Arriving thus at the lower end of the room, Luca stopped with a
fresh argument on his lips before his statue of Minerva. He had
dusted it already, but he lovingly returned to dust it again. It
was his favorite work--the only good likeness (although it did
assume to represent a classical subject) of his dead daughter
that he possessed. He had refused to part with it for Maddalena's
sake; and, as he now approached it with his brush for the second
time, he absently ceased speaking, and mounted on a stool to look
at the face near and blow some specks of dust off the forehead.
Nanina thought this a good opportunity of escaping from further
importunities.

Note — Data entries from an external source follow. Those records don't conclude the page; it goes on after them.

Gene lists read by software from the paper's tables and supplementary files (Rummagene). Names were converted to human gene symbols, whatever the organism studied; row order is not kept.

Genes (895): A2M, AARSD1, ABCA13, ABCA3, ABCA4, ABCC9, ABCG1, ABCG2, ABI3BP, ABLIM1, ABLIM3, ACAN, ACTBL2, ACTC1, ACTG2, ADAM21, ADAM23, ADAM28, ADAM8, ADAMTS14, ADAMTS9, ADGRD1, ADM, ADRA2C, ADRB2, AFP, AK4, AK5, AKAP6, AKR1B10, ALDH1A3, ALK, ALPK3, ALS2CL, AMPD3, ANGPTL4, ANGPTL7, ANKRD1, ANKRD29, ANKRD36, ANKRD36B, ANKRD36C, ANLN, ANO3, ANXA10, ANXA8, ANXA8L1, AP1S3, APCDD1L, AQP11, ARFGEF3, ARHGAP11A, ARHGEF10, ARHGEF28, ARHGEF37, ARHGEF4, ARR3, ARRDC4, ASB14, ASB2, ASB5, ASF1B, ASPNAT, ATAD2, ATAD5, ATF7-NPFF, ATP10B, ATP13A3, ATP2A1, ATP6V0A4, ATP8A1, ATP8B1, ATP8B4, AURKA, AURKB, B4GALNT1, BDKRB1, BDNF, BEND7, BEST3, BIRC3, BLM, BMP2, BMP6, BOLA2B, BRCA1, BRICD5, BRIP1, BRSK2, BUB1, BUB1B, C12orf75, C1QTNF2, C2orf72, C2orf92, C3, C3orf52, C4BPB, CA12, CA9, CABLES1, CACNA1A, CACNA1C, CACNA1H, CACNG8, CALB2, CALHM6, CAMK1D, CAMK2N2, CARMIL2, CARNS1, CCBE1, CCDC14, CCDC144A, CCDC146, CCDC150, CCDC154, CCDC18, CCDC200, CCDC39, CCDC81, CCDC85C, CCDC88C, CCDC9B, CCL2, CCL20, CCL5, CCL7, CCL8, CCN4, CCNA2, CCNB1, CCND1, CCNE2, CCNL1, CCR7, CD163L1, CD274, CD36, CD44, CD55, CD58, CD82, CD9, CDC20, CDC25A, CDC25C, CDC45, CDC6, CDCA2, CDCP1, CDH10, CDH4, CDH6, CDK11A, CDK5RAP3, CDKN3, CDRT4, CEACAM19, CELF2, CELSR2, CEMIP, CEMIP2, CENPE, CENPF, CENPI, CENPM, CENPU, CEP128, CEP43, CEP55, CERS1, CFAP92, CFLAR, CGA, CHD5, CHI3L1, CHMP4C, CHRM3, CHRNA1, CIP2A, CKAP2L, CKB, CKS2, CLDN1, CLDN16, CLDN18, CLDN20, CLDND2, CLSPN, CMYA5, CNKSR1, CNN1, CNNM1, CNTN3, CNTN5, COL17A1, COL25A1, COL4A1, COL4A2, COL4A4, COLEC10, CORO6, COX20, COXFA4L3, CPED1, CRYAB, CRYGS, CSF2, CSF3, CSGALNACT1, CSMD2, CSPG5, CTSS, CTTNBP2, CXADR, CXCL1, CXCL14, CXCL2, CXCL3, CXCL5, CXCL6, CXCL8, CXCR6, CYP26B1, CYP2B6, CYP2D7, CYP2E1, CYP2S1, CYP46A1, DAW1, DBNDD1, DCBLD2, DCDC2B, DCLK2, DDIAS, DDIT4L, DDX47, DENND3, DEPDC1, DEPDC1B, DES, DET1, DGAT2, DGKG, DHPS, DHRS2, DIAPH3, DIO2, DLGAP5, DLL4, DMXL2, DNAH5, DNAJC6, DNER, DOCK10, DOK3, DPY19L2, DRAM1, DRC2, DSP, DUSP5, DUSP8, DYNLT4, DYSF, E2F1, E2F7, E2F8, EBLN2, ECHDC2, EDNRB, EEF1A2, EGF, EGFL8, EHF, EIF4A1, ELF3, ELMOD1, EML5, ENC1, ENO2, ENPP3, ENPP4, ENTREP2, EPHA1, EPHA5, EPHX4, EPN3, EPPK1, ERCC6L, ERICH5, ERO1B, ESCO2, ESM1, ESR1, ESYT3, EVI2B, EXO1, EXOC6, EXTL1, F2RL2, F3, FAM107B, FAM111B, FANCA, FAT1, FBXL22, FCRLA, FDCSP, FGD4, FGF11, FGF22, FGF5, FGF7, FGL2, FMN1, FMN2, FNDC1, FOLR3, FOSB, FOXA1, FOXC1, FOXE1, FOXF1, FPR1, FPR2, FREY1, FRK, FST, FTCD, FZD5, GABARAPL1, GABBR1, GABBR2, GABRA2, GAD1, GALNT15, GALNT18, GALNT6, GATA2, GBP2, GBP4, GCH1, GCNT3, GCNT4, GCSAM, GDNF, GFRA1, GJA3, GK, GKAP1, GLRX, GNAZ, GNB3, GNG4, GNPTAB, GOLGA8A, GOLGA8B, GOLGA8Q, GPR135, GPR150, GPR155, GPR17, GPR176, GPR183, GPR37, GPR37L1, GPR68, GPRC5A, GPRC5B, GPRC5C, GRAMD1B, GREM1, GREM2, GRIN1, GSAP, GSDMB, GSTO2, H2AC8, H2BC7, H2BC8, H2BC9, H4C15, HAP1, HAPLN1, HAPLN3, HAS1, HBD, HES4, HGD, HHEX, HIVEP2, HJURP, HKDC1, HMGA2, HMMR, HOXA2, HROB, HS3ST3A1, HSD11B1, HSD17B2, HSD3B1, HSF4, HSPB3, HSPB7, HTR1B, HTR2A, ICAM1, ICAM2, ICAM5, ID4, IFNE, IGFBP5, IGSF9B, IL11, IL12A, IL13RA2, IL15RA, IL1A, IL1B, IL1RAPL1, IL32, IL33, IL4I1, IL6, IL6R, IL7R, INA, INHBA, INHBB, IQGAP3, IQSEC3, IRAG1, IRAK2, ITGA1, ITGA2, ITGA6, ITGB1BP2, ITGB2, JCHAIN, JPH2, KCNC4, KCND3, KCNIP4, KCNJ15, KCNJ2, KCNJ6, KCNJ8, KCNK7, KCNN2, KCNS1, KCTD4, KIAA2012, KIF11, KIF14, KIF17, KIF18A, KIF18B, KIF20A, KIF20B, KIF21A, KIF23, KIF24, KIF2C, KIRREL3, KISS1, KLHL29, KLHL30, KNL1, KRT15, KRT34, KRT7, KRT80, KRT81, KRTAP1-5, KRTAP2-3, KRTAP7-1, KRTCAP2, KYNU, L1CAM, LAMA1, LAMA3, LAMA4, LAMC2, LAMP3, LBH, LCNL1, LCP1, LDB3, LENG8, LIF, LIMCH1, LMNTD1, LMOD1, LPAR3, LPXN, LRATD1, LRP8, LRRC15, LRRC2, LRRC69, LRRC7, LRRK2, LRRN3, LSMEM1, LY6G5B, LYN, M1AP, MAD2L1, MAL2, MANEAL, MANSC4, MAP2K3, MAP3K5, MAP3K9, MAP6, MAP7D2, MARCHF1, MARCHF4, MASP1, MASP2, MCAM, MCHR1, MCM10, MCTP1, MEDAG, MEGF11, MESP1, MFAP5, MGAT5, MGLL, MISP3, MKI67, MMP10, MMP12, MMP24, MMP3, MMP8, MND1, MNMIP1, MPO, MPP4, MRPS24, MSH5, MSS51, MT1E, MT1G, MT2A, MTMR7, MTUS2, MXD3, MYBL1, MYCT1, MYEF2, MYEOV, MYH15, MYLK, MYOCD, MYOM3, MYOZ2, MYPN, N4BP3, NABP1, NALCN, NAMPT, NAV2, NAV3, NCAPG, NCAPH, NCEH1, NEFL, NEFM, NEIL3, NEK10, NEK2, NEURL1B, NFATC2, NFKBID, NHLH1, NLGN1, NLRP3, NNAT, NOG, NPIPA2, NPIPB11, NPIPB4, NPPB, NPTX1, NPTXR, NPY, NPY4R, NR3C2, NR4A1, NR4A2, NR4A3, NRGN, NSG1, NT5E, NTF3, NTN1, NTN4, NTSR1, NUAK2, NUF2, NXPH3, NYAP2, ODAPH, OLFM1, OLR1, OPCML, OR51B5, ORC1, OSTM1, OTULINL, OXTR, P2RX5, P2RX7, P2RY6, P3H2, PABPC1L, PADI1, PAG1, PAPPA, PAPPA2, PAQR5, PARD3B, PARD6B, PBK, PCDH19, PDCD1LG2, PDE11A, PDE4C, PDE5A, PDZK1, PDZK1IP1, PERP, PF4V1, PFKFB3, PFKFB4, PILRB, PIMREG, PIPOX, PKD1L1, PKMYT1, PLA2G4C, PLAAT3, PLAU, PLCB4, PLD5, PLEKHN1, PLK4, PLOD2, PLPPR3, PLSCR3, PNMA8C, PODN, PODXL, POLQ, POLR2J3, POSTN, POU2F2, PPFIA4, PPP4R4, PRKAA2, PRND, PRR11, PRSS53, PSG5, PSMC3IP, PSRC1, PTGES, PTGES3L, PTGIR, PTGS2, PTPRB, PTPRN, PTTG1, RAB17, RAB3A, RAB3B, RAB3D, RAB4B, RAD51AP1, RAD54L, RAMP1, RASD1, RASD2, RASEF, RASGRP1, RASSF2, RASSF3, RBM20, RBM24, RCAN1, RCVRN, RDH10, RDM1, RELN, REN, RET, RFLNA, RGMB, RGPD5, RGS11, RGS5, RGS7, RIMS1, RIPOR2, RIPOR3, RND3, RNF144B, RNF152, RNF207, RORA, RPL36A, RPS6KA6, RPS6KL1, RRAD, RRM2, RSKR, RSRP1, RTL1, RTL3, RTN1, RUMY1, SAA1, SAA2, SACK1D, SAMD12, SAMD4A, SAT1, SBSPON, SCG2, SCHIP1, SCIN, SCN9A, SEC11C, SEC31B, SEMA3A, SEMA3E, SEMA3F, SEMA6A, SERPINB2, SERPINB7, SERPIND1, SERPINE1, SERTM2, SGIP1, SH2D5, SH3RF2, SH3TC2, SHCBP1, SHISA3, SHISAL1, SHROOM3, SIGLEC15, SIM2, SIRPA, SKA3, SLA, SLAMF9, SLC13A4, SLC14A1, SLC16A14, SLC1A1, SLC1A2, SLC1A7, SLC23A3, SLC25A27, SLC28A3, SLC2A1, SLC2A5, SLC47A1, SLC4A4, SLC6A17, SLC7A14, SLC7A2, SLC9A3, SLC9A7, SLC9C1, SLCO2B1, SLCO4A1, SLFNL1, SMIM43, SMOC1, SMPD3, SMURF2, SNAP25, SOCS2, SOD2, SORBS1, SORT1, SPAG5, SPATA4, SPC24, SPDYE1, SPNS2, SPOCD1, SSTR2, STAT4, STC1, STEAP1, STEAP1B, STEAP2, STRIP2, SUCNR1, SULF1, SVIL, SYNGR2, SYNGR3, SYNM, SYNPO2L, SYT14, SYT15, TAS2R4, TBC1D3L, TCF21, TCIM, TENM2, TFAP2A, TG, THBS1, TICRR, TK1, TLE6, TMEM100, TMEM151A, TMEM156, TMEM158, TMEM178A, TMEM178B, TMEM179, TMEM184A, TMEM229B, TMEM52B, TMOD1, TMTC1, TNFAIP3, TNFRSF11B, TNFRSF25, TNIP3, TPD52, TPPP, TRABD2A, TREM1, TRIM36, TRIM55, TRIP13, TRMT9B, TROAP, TRPA1, TSPAN12, TSPAN18, TSPAN2, TTC14, TTLL3, TTYH1, TUBA4A, TYRP1, UBAP1L, UBE2T, UCN2, USP44, USP53, VAMP1, VEGFC, VEPH1, VGF, VPS13A, WDR62, WFDC1, WNK4, WNT16, WNT2B, WNT5A, WNT7B, WSB1, WWC1, XDH, XG, XRCC2, XYLT1, YJEFN3, ZC3H12A, ZDHHC11, ZDHHC14, ZDHHC23, ZNF117, ZNF320, ZNF559-ZNF177, ZP1, ZPLD1, ZSWIM5, ZWINT, ZYG11A
Column: KAUP_A_2568487_SM3802.xlsx-venn-elements

Genes (17): BIRC3, CCL20, CSF3, CXCL6, CXCL8, DRAM1, IL1A, IL1B, IL33, IL6, KYNU, LCP1, LYN, MMP3, OLR1, SAA1, SOD2
Column: KAUP_A_2568487_SM3802.xlsx-pathway_heatmap-gene

Paper: PMC12758335 (part 2 of 2)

She was on the point of slipping away to the door
with a word of farewell, when a sudden exclamation from Luca Lomi
arrested her.
"Plaster!" cried the master-sculptor, looking intently at that
part of the hair of the statue which lay lowest on the forehead.
"Plaster here!" He took out his penknife as he spoke, and removed
a tiny morsel of some white substance from an interstice between
two folds of the hair where it touched the face. "It _is_
plaster!" he exclaimed, excitedly. "Somebody has been taking a
cast from the face of my statue!"
He jumped off the stool, and looked all round the studio with an
expression of suspicious inquiry. "I must have this cleared up,"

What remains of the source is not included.